» Directions: Would you transcribe all of the data exactly, down to the last character?
Segment Start: Material provided
Genes (346): ABHD12, ACADVL, ACAT2, ACOT7, ACSS3, ADAM22, ADORA2B, AEBP1, AHNAK, AKT2, AMT, ANK1, ANK3, ANXA5, ANXA6, AP1G2, APAF1, ASTE1, ATG16L2, ATP6AP1, ATP8A2, AVEN, B3GAT2, BASP1, BEND4, BEX1, BMP7, BSCL2, C19orf25, C19orf73, C1QB, C1QL3, C1orf54, C8orf88, CA4, CACNA1A, CACNA1B, CADPS2, CANX, CCDC159, CCDC184, CCNF, CCNI2, CD93, CDHR2, CEP68, CHD7, CHEK1, CHN2, CHORDC1, CHST3, CHST6, CLVS2, COL1A1, COL26A1, COL27A1, COL5A1, COL5A2, CPLX2, CSF1R, CUX2, DGKI, DHX38, DHX8, DIAPH1, DIMT1, DMAC2L, DNAH1, DNER, DNM2, DPP10, DPYSL3, DRC3, DRC5, DSC2, DYNC2I2, EFEMP1, EIF5A, ELP4, EMILIN3, ENPP2, ENTREP2, EPN3, ERBIN, ESCO2, ESYT1, ETFBKMT, EVC, EXOSC9, EYS, FAM13C, FAM193B, FBXO25, FBXW7, FEM1B, FILIP1, FLRT1, FOXH1, FOXJ1, FRMD3, FSD2, FUCA2, GABBR2, GABRE, GAD1, GAD2, GAP43, GASK1B, GCA, GEMIN7, GJD3, GLB1L2, GNG2, GNPDA2, GOLIM4, GPBP1L1, GRIN1, GULP1, HEATR6, HECTD1, HEXIM2, HIBCH, HILPDA, HMGB2, HNRNPA3, HOXA3, HSD3B7, HSP90B1, HYCC2, ICAM2, IFIT3, IGFBP2, IGSF8, IKZF2, IL17RB, INA, INO80E, IRAG1, IRGM, IRS1, ITGB1, ITPKB, KAZN, KCNJ3, KCNK15, KCNMA1, KHK, KIAA1549L, KLHDC4, KNOP1, LDLRAD2, LETMD1, LHFPL4, LHX4, LMNA, LOC105376722, LOC124900386, LOC124901234, LOC124902206, LOC124902551, LOC124904708, LRRC7, LRRC75A, LYRM2, MAB21L2, MAP3K13, MAP6, MAP7D2, MARCHF1, MCOLN1, MEGF10, METAP1D, MMP14, MMP24OS, MNMIP1, MOB1A, MPPE1, MPV17L2, MRC2, MRPL35, MRS2, MSH6, MSI1, MTG1, MTHFD2, MTSS1, MTSS2, MUC3A, MVP, MYO5A, NAP1L3, NCALD, NEFL, NEMP2, NES, NKAPD1, NOC3L, NOS3, NPC1, NRCAM, NRN1, NRXN1, NRXN2, NSG2, NTN1, NUBP1, NUDT4, NXPH2, P2RX6, PAK1, PAK3, PANK2, PAPPA, PBXIP1, PCDH7, PCSK1, PCSK5, PDE8B, PDIA4, PDK2, PHACTR3, PIANP, PIWIL1, PKIA, PLEKHA5, PLEKHG3, PLEKHH2, PLP1, PLXNA4, PM20D2, PMP22, PODXL, PPIL2, PPP1R12B, PPP1R7, PPP2R2C, PRKCB, PRPF40A, PRR19, PSAT1, PTER, PTGIR, PTPRN2, PXDC1, RAB15, RAB3C, RASL12, RCAN2, REEP1, RFC5, RFPL1, RFX4, RIMS1, RNF157, RPH3A, RWDD2B, RYR3, S100A1, SCG2, SDC2, SDR39U1, SECISBP2, SERPINA3, SERPINB1, SERPINF1, SH3PXD2A, SHC3, SKIDA1, SLA, SLC16A14, SLC2A5, SLC44A2, SLC7A10, SLC7A6OS, SLF2, SLIT2, SMAP1, SMNDC1, SMTNL1, SNCAIP, SNED1, SNX25, SPARC, SPMIP6, SPON1, SPP1, SPRYD4, SRC, SRMS, SRPRB, ST6GALNAC5, STAG2, STK32A, STK33, STMN1, STMN2, STMN3, STX17, STX18, STXBP1, SYCP2, SYT4, TBC1D8, TBR1, TCF3, TCF7, TCP1, TCP11L2, TDRD6, TENM1, TEX10, THPO, TLDC2, TLR2, TMEM176A, TMEM178B, TMEM47, TMEM62, TMPRSS9, TRAF7, TRIM37, TSSK2, TYMP, UBAP1, UFM1, UNC13A, VAT1L, VDAC2, VGF, VIM, VPS37A, VPS4A, VSNL1, VSTM2L, WASF2, YBX3, ZBTB32, ZC3H14, ZNF101, ZNF140, ZNF217, ZNF224, ZNF385D, ZNF436, ZNF740, ZSCAN2
Column: 12035_2026_6169_MOESM6_ESM.xlsx-Sheet1-Shared_ND-NP_n_465
Source: Rummagene, which extracts columns of genes from supplementary tables. Genes are given as human symbols even where the study used another organism, and not in the table's order.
Segment End: Material provided
» Result for this task:
Genes (346): ABHD12, ACADVL, ACAT2, ACOT7, ACSS3, ADAM22, ADORA2B, AEBP1, AHNAK, AKT2, AMT, ANK1, ANK3, ANXA5, ANXA6, AP1G2, APAF1, ASTE1, ATG16L2, ATP6AP1, ATP8A2, AVEN, B3GAT2, BASP1, BEND4, BEX1, BMP7, BSCL2, C19orf25, C19orf73, C1QB, C1QL3, C1orf54, C8orf88, CA4, CACNA1A, CACNA1B, CADPS2, CANX, CCDC159, CCDC184, CCNF, CCNI2, CD93, CDHR2, CEP68, CHD7, CHEK1, CHN2, CHORDC1, CHST3, CHST6, CLVS2, COL1A1, COL26A1, COL27A1, COL5A1, COL5A2, CPLX2, CSF1R, CUX2, DGKI, DHX38, DHX8, DIAPH1, DIMT1, DMAC2L, DNAH1, DNER, DNM2, DPP10, DPYSL3, DRC3, DRC5, DSC2, DYNC2I2, EFEMP1, EIF5A, ELP4, EMILIN3, ENPP2, ENTREP2, EPN3, ERBIN, ESCO2, ESYT1, ETFBKMT, EVC, EXOSC9, EYS, FAM13C, FAM193B, FBXO25, FBXW7, FEM1B, FILIP1, FLRT1, FOXH1, FOXJ1, FRMD3, FSD2, FUCA2, GABBR2, GABRE, GAD1, GAD2, GAP43, GASK1B, GCA, GEMIN7, GJD3, GLB1L2, GNG2, GNPDA2, GOLIM4, GPBP1L1, GRIN1, GULP1, HEATR6, HECTD1, HEXIM2, HIBCH, HILPDA, HMGB2, HNRNPA3, HOXA3, HSD3B7, HSP90B1, HYCC2, ICAM2, IFIT3, IGFBP2, IGSF8, IKZF2, IL17RB, INA, INO80E, IRAG1, IRGM, IRS1, ITGB1, ITPKB, KAZN, KCNJ3, KCNK15, KCNMA1, KHK, KIAA1549L, KLHDC4, KNOP1, LDLRAD2, LETMD1, LHFPL4, LHX4, LMNA, LOC105376722, LOC124900386, LOC124901234, LOC124902206, LOC124902551, LOC124904708, LRRC7, LRRC75A, LYRM2, MAB21L2, MAP3K13, MAP6, MAP7D2, MARCHF1, MCOLN1, MEGF10, METAP1D, MMP14, MMP24OS, MNMIP1, MOB1A, MPPE1, MPV17L2, MRC2, MRPL35, MRS2, MSH6, MSI1, MTG1, MTHFD2, MTSS1, MTSS2, MUC3A, MVP, MYO5A, NAP1L3, NCALD, NEFL, NEMP2, NES, NKAPD1, NOC3L, NOS3, NPC1, NRCAM, NRN1, NRXN1, NRXN2, NSG2, NTN1, NUBP1, NUDT4, NXPH2, P2RX6, PAK1, PAK3, PANK2, PAPPA, PBXIP1, PCDH7, PCSK1, PCSK5, PDE8B, PDIA4, PDK2, PHACTR3, PIANP, PIWIL1, PKIA, PLEKHA5, PLEKHG3, PLEKHH2, PLP1, PLXNA4, PM20D2, PMP22, PODXL, PPIL2, PPP1R12B, PPP1R7, PPP2R2C, PRKCB, PRPF40A, PRR19, PSAT1, PTER, PTGIR, PTPRN2, PXDC1, RAB15, RAB3C, RASL12, RCAN2, REEP1, RFC5, RFPL1, RFX4, RIMS1, RNF157, RPH3A, RWDD2B, RYR3, S100A1, SCG2, SDC2, SDR39U1, SECISBP2, SERPINA3, SERPINB1, SERPINF1, SH3PXD2A, SHC3, SKIDA1, SLA, SLC16A14, SLC2A5, SLC44A2, SLC7A10, SLC7A6OS, SLF2, SLIT2, SMAP1, SMNDC1, SMTNL1, SNCAIP, SNED1, SNX25, SPARC, SPMIP6, SPON1, SPP1, SPRYD4, SRC, SRMS, SRPRB, ST6GALNAC5, STAG2, STK32A, STK33, STMN1, STMN2, STMN3, STX17, STX18, STXBP1, SYCP2, SYT4, TBC1D8, TBR1, TCF3, TCF7, TCP1, TCP11L2, TDRD6, TENM1, TEX10, THPO, TLDC2, TLR2, TMEM176A, TMEM178B, TMEM47, TMEM62, TMPRSS9, TRAF7, TRIM37, TSSK2, TYMP, UBAP1, UFM1, UNC13A, VAT1L, VDAC2, VGF, VIM, VPS37A, VPS4A, VSNL1, VSTM2L, WASF2, YBX3, ZBTB32, ZC3H14, ZNF101, ZNF140, ZNF217, ZNF224, ZNF385D, ZNF436, ZNF740, ZSCAN2
Column: 12035_2026_6169_MOESM6_ESM.xlsx-Sheet1-Shared_ND-NP_n_465
Source: Rummagene, which extracts columns of genes from supplementary tables. Genes are given as human symbols even where the study used another organism, and not in the table's order.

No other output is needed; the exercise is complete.